EXERCISE OBJECTIVE:
Working from the entries below, tally each line that holds "Mariana". Give the tally and nothing else.

(INFORMATION)

One subsystem of SRR9275264.asm1 (Gibbons-Lab/2021_microbiome_course_data), a genome-scale metabolic model of an organism or community that the file does not name: 9 reactions and 8 genes.
The model file names no subsystems; reactions are grouped by the subsystem or pathway that their identifiers have in BiGG, VMH, KEGG or MetaCyc.

1. ALAS
   Glycine + H+ + Succinyl-CoA <=> 5-Amino-4-oxopentanoate + CO2 + CoA  (cytosol)

2. CHOLD3
   Choline + NADP+ => Betaine aldehyde + H+ + NADPH  (cytosol)
   Genes: k141_33_24 or k141_8_26

3. BEF
   Betaine aldehyde + FAD + H2O => FADH2 + Glycine betaine + H+  (cytosol)

4. DABAAT, EC 2.6.1.76
   L-2,4-Diaminobutanoate + 2-Oxoglutarate + H+ => L-Aspartate 4-semialdehyde + L-Glutamate  (cytosol)
   Genes: k141_14_75
   Rhea 11160, 11161; KEGG R06977; MetaNetX MNXR97074

5. Glycine-cleavage complex, EC 1.4.4.2
   Glycine + H+ + Lipoylprotein S2X => S Aminomethyldihydrolipoylprotein CH6NS2X + CO2  (cytosol)
   Genes: k141_20_52 or (k141_20_52 and k141_25_27)
   KEGG R03425; MetaNetX MNXR100067

6. 2-Oxobutanoate dehydrogenase, cytosolic
   2-Oxobutanoate + CoA + NAD+ => CO2 + NADH + Propanoyl-CoA  (cytosol)
   Genes: k141_37_116
   Rhea 33223, 33224; MetaNetX MNXR102133

7. SERDA
   L-Serine => 2-aminoprop-2-enoate + H2O + H+  (cytosol)
   Genes: k141_37_60

8. APDH
   2-aminoprop-2-enoate + H2O + H+ => Ammonium + Pyruvate  (cytosol)

9. L-serine ammonia-lyase, EC 4.3.1.15, 4.3.1.17, 4.3.1.19
   L-Serine => H+ + Ammonia + Pyruvate  (cytosol)
   Genes: k141_2_2
   Rhea 19169, 19170; KEGG R00220, R00223; MetaNetX MNXR104339

Subsystem: Glycine, serine and threonine metabolism
* 1D-myo-Inositol 3,4,5,6-tetrakisphosphate <=> 1D-myo-Inositol 1,3,4,5,6-pentakisphosphate. ATP + 1D-myo-Inositol 3,4,5,6-tetrakisphosphate <=> ADP + 1D-myo-Inositol 1,3,4,5,6-pentakisphosphate (R03479, EC 2.7.1.134). Catalysed by inositol-1,3,4-trisphosphate 5/6-kinase / inositol-tetrakisphosphate 1-kinase: 122582408, 122597270, 122597272, 122600009, 122607473.
* 2-Hydroxyglutarate <=> 2-Oxoglutarate. 2-Hydroxyglutarate + FAD <=> 2-Oxoglutarate + FADH2 (R03534, EC 1.1.99.2). Catalysed by 2-hydroxyglutarate dehydrogenase: 122578997.
* 3'-AMP <=> Adenosine. 3'-AMP + H2O <=> Adenosine + Orthophosphate (R01562, EC 3.1.3.6). Catalysed by 5'/3'-nucleotidase: 122595828, 122596203, 122598185.
* 3'-UMP <=> Uridine. 3'-UMP + H2O <=> Uridine + Orthophosphate (R01877, EC 3.1.3.6). Catalysed by 5'/3'-nucleotidase: 122595828, 122596203, 122598185.
* Cyanate <=> Carbamate. Cyanate + H+ + HCO3- <=> CO2 + Carbamate (R03546, EC 4.2.1.104). Catalysed by cyanate lyase: 122581656.
* Carbamate <=> Carbamoyl phosphate. ATP + Carbamate <=> ADP + Carbamoyl phosphate (R01395, EC 6.3.5.5). Catalysed by carbamoyl-phosphate synthase large subunit: 122595003; carbamoyl-phosphate synthase small subunit: 122579852.
* L-Selenocysteine <=> L-Alanine + Hydrogen selenide. L-Selenocysteine + Reduced acceptor <=> Hydrogen selenide + L-Alanine + Acceptor (R03599, EC 4.4.1.16). Catalysed by cysteine desulfurase / selenocysteine lyase: 122595589.
* (9Z,11E)-(13S)-13-Hydroperoxyoctadeca-9,11-dienoic acid <=> Linoleate. Linoleate + Oxygen <=> (9Z,11E)-(13S)-13-Hydroperoxyoctadeca-9,11-dienoic acid (R03626, EC 1.13.11.12). Catalysed by lipoxygenase: 122580873, 122581088, 122581089, 122584875, 122586300, 122596760, 122606030, 122606597.
* Linoleate <=> Phosphatidylcholine. Phosphatidylcholine + H2O <=> 1-Acyl-sn-glycero-3-phosphocholine + Linoleate (R07064, EC 3.1.1.4). Catalysed by secretory phospholipase A2: 122600444; TAG lipase / steryl ester hydrolase / phospholipase A2 / LPA acyltransferase: 122582236, 122594377.
* Glutaminyl-tRNA <=> L-Glutamine. ATP + L-Glutamine + tRNA(Gln) <=> AMP + Diphosphate + Glutaminyl-tRNA (R03652, EC 6.1.1.18). Catalysed by glutaminyl-tRNA synthetase: 122585884.
* Aminoacetone <=> Methylglyoxal. Aminoacetone + H2O + Oxygen <=> Methylglyoxal + Ammonia + Hydrogen peroxide (R02529, EC 1.4.3.21). Catalysed by primary-amine oxidase: 122585778, 122588607, 122598555, 122598866, 122600191.
* Phylloquinone <=> Phylloquinol. Phylloquinone + NADH + H+ <=> Phylloquinol + NAD+ (R03816, EC 1.6.5.2). Catalysed by NAD(P)H dehydrogenase (quinone): 122578767, 122579290, 122582316, 122593100, 122600807.
Pathway: Metabolic pathways - Pseudoliparis swirei (Mariana hadal snailfish) (part 2 of 14)
KEGG pathway pswi01100
Organism: Pseudoliparis swirei (Mariana hadal snailfish) (Eukaryotes > Animals > Fishes > other Teleostei)

N-glycan precursor biosynthesis (module M00055, complete in this genome)
Step 1: Dolichyl phosphate <=> N-Acetyl-D-glucosaminyldiphosphodolichol. UDP-N-acetyl-alpha-D-glucosamine + Dolichyl phosphate <=> UMP + N-Acetyl-D-glucosaminyldiphosphodolichol (R05969, EC 2.7.8.15). Catalysed by UDP-N-acetylglucosamine--dolichyl-phosphate N-acetylglucosaminephosphotransferase: dpagt1 (130188872).
Step 2: N-Acetyl-D-glucosaminyldiphosphodolichol <=> N,N'-Chitobiosyldiphosphodolichol. UDP-N-acetyl-D-glucosamine + N-Acetyl-D-glucosaminyldiphosphodolichol <=> UDP + N,N'-Chitobiosyldiphosphodolichol (R05970, EC 2.4.1.141). Catalysed by beta-1,4-N-acetylglucosaminyltransferase: alg13 (130191227), zgc:92907 (130210153); beta-1,4-N-acetylglucosaminyltransferase: alg14 (130206154).
Step 3: N,N'-Chitobiosyldiphosphodolichol <=> (GlcNAc)2 (Man)1 (PP-Dol)1. GDP-D-mannose + N,N'-Chitobiosyldiphosphodolichol <=> GDP + G00003 (R05972, EC 2.4.1.142). Catalysed by beta-1,4-mannosyltransferase: alg1 (130188270).
Step 4: (GlcNAc)2 (Man)1 (PP-Dol)1 <=> (GlcNAc)2 (Man)2 (PP-Dol)1. GDP-D-mannose + G00003 <=> GDP + G00004 (R05973, EC 2.4.1.132). Catalysed by alpha-1,3/alpha-1,6-mannosyltransferase: alg2 (130212957).
Step 5: (GlcNAc)2 (Man)2 (PP-Dol)1 <=> (GlcNAc)2 (Man)3 (PP-Dol)1. GDP-D-mannose + G00004 <=> GDP + G00005 (R06238, EC 2.4.1.257). Catalysed by alpha-1,3/alpha-1,6-mannosyltransferase: alg2.
Step 6: (GlcNAc)2 (Man)3 (PP-Dol)1 <=> (GlcNAc)2 (Man)4 (PP-Dol)1. G00005 + GDP-D-mannose <=> G10526 + GDP (R06127, EC 2.4.1.131). Catalysed by alpha-1,2-mannosyltransferase: 130201356, alg11 (130204353).
Step 7: (GlcNAc)2 (Man)4 (PP-Dol)1 <=> (GlcNAc)2 (Man)5 (PP-Dol)1. G10526 + GDP-D-mannose <=> G00006 + GDP (R06128, EC 2.4.1.131). Catalysed by alpha-1,2-mannosyltransferase: 130201356, alg11.
Step 8: (GlcNAc)2 (Man)5 (PP-Dol)1 <=> (GlcNAc)2 (Man)6 (PP-Dol)1. Dolichyl phosphate D-mannose + G00006 <=> Dolichyl phosphate + G10595 (R06258, EC 2.4.1.258). Catalysed by alpha-1,3-mannosyltransferase: alg3 (130198585).
Step 9: (GlcNAc)2 (Man)6 (PP-Dol)1 <=> (GlcNAc)2 (Man)7 (PP-Dol)1. Dolichyl phosphate D-mannose + G10595 <=> Dolichyl phosphate + G10596 (R06259, EC 2.4.1.259). Catalysed by alpha-1,2-mannosyltransferase: alg9 (130191926).
Step 10: (GlcNAc)2 (Man)7 (PP-Dol)1 <=> (GlcNAc)2 (Man)8 (PP-Dol)1. Dolichyl phosphate D-mannose + G10596 <=> Dolichyl phosphate + G10597 (R06260, EC 2.4.1.260). Catalysed by alpha-1,6-mannosyltransferase: alg12 (130200893).
Step 11: (GlcNAc)2 (Man)8 (PP-Dol)1 <=> (GlcNAc)2 (Man)9 (PP-Dol)1. Dolichyl phosphate D-mannose + G10597 <=> Dolichyl phosphate + G00007 (R06261, EC 2.4.1.261). Catalysed by alpha-1,2-mannosyltransferase: alg9.
Step 12: From the substrate of step 1: Dolichyl phosphate <=> Dolichyl beta-D-glucosyl phosphate. UDP-glucose + Dolichyl phosphate <=> UDP + Dolichyl beta-D-glucosyl phosphate (R01005, EC 2.4.1.117). Catalysed by dolichyl-phosphate beta-glucosyltransferase: alg5 (130188553).
Step 13: Dolichyl beta-D-glucosyl phosphate + (GlcNAc)2 (Man)9 (PP-Dol)1 <=> (Glc)1 (GlcNAc)2 (Man)9 (PP-Dol)1. Dolichyl D-glucosyl phosphate + G00007 <=> Dolichyl phosphate + G10598 (R06262, EC 2.4.1.267). Catalysed by alpha-1,3-glucosyltransferase: alg6 (130194265).
Step 14: (Glc)1 (GlcNAc)2 (Man)9 (PP-Dol)1 <=> (Glc)2 (GlcNAc)2 (Man)9 (PP-Dol)1. Dolichyl D-glucosyl phosphate + G10598 <=> Dolichyl phosphate + G10599 (R06263, EC 2.4.1.265). Catalysed by alpha-1,3-glucosyltransferase: alg8 (130191090).
Step 15: (Glc)2 (GlcNAc)2 (Man)9 (PP-Dol)1 <=> (Glc)3 (GlcNAc)2 (Man)9 (PP-Dol)1. Dolichyl D-glucosyl phosphate + G10599 <=> Dolichyl phosphate + G00008 (R06264, EC 2.4.1.256). Catalysed by alpha-1,2-glucosyltransferase: alg10 (130200630).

(End INFORMATION)

ANSWER BOX:
2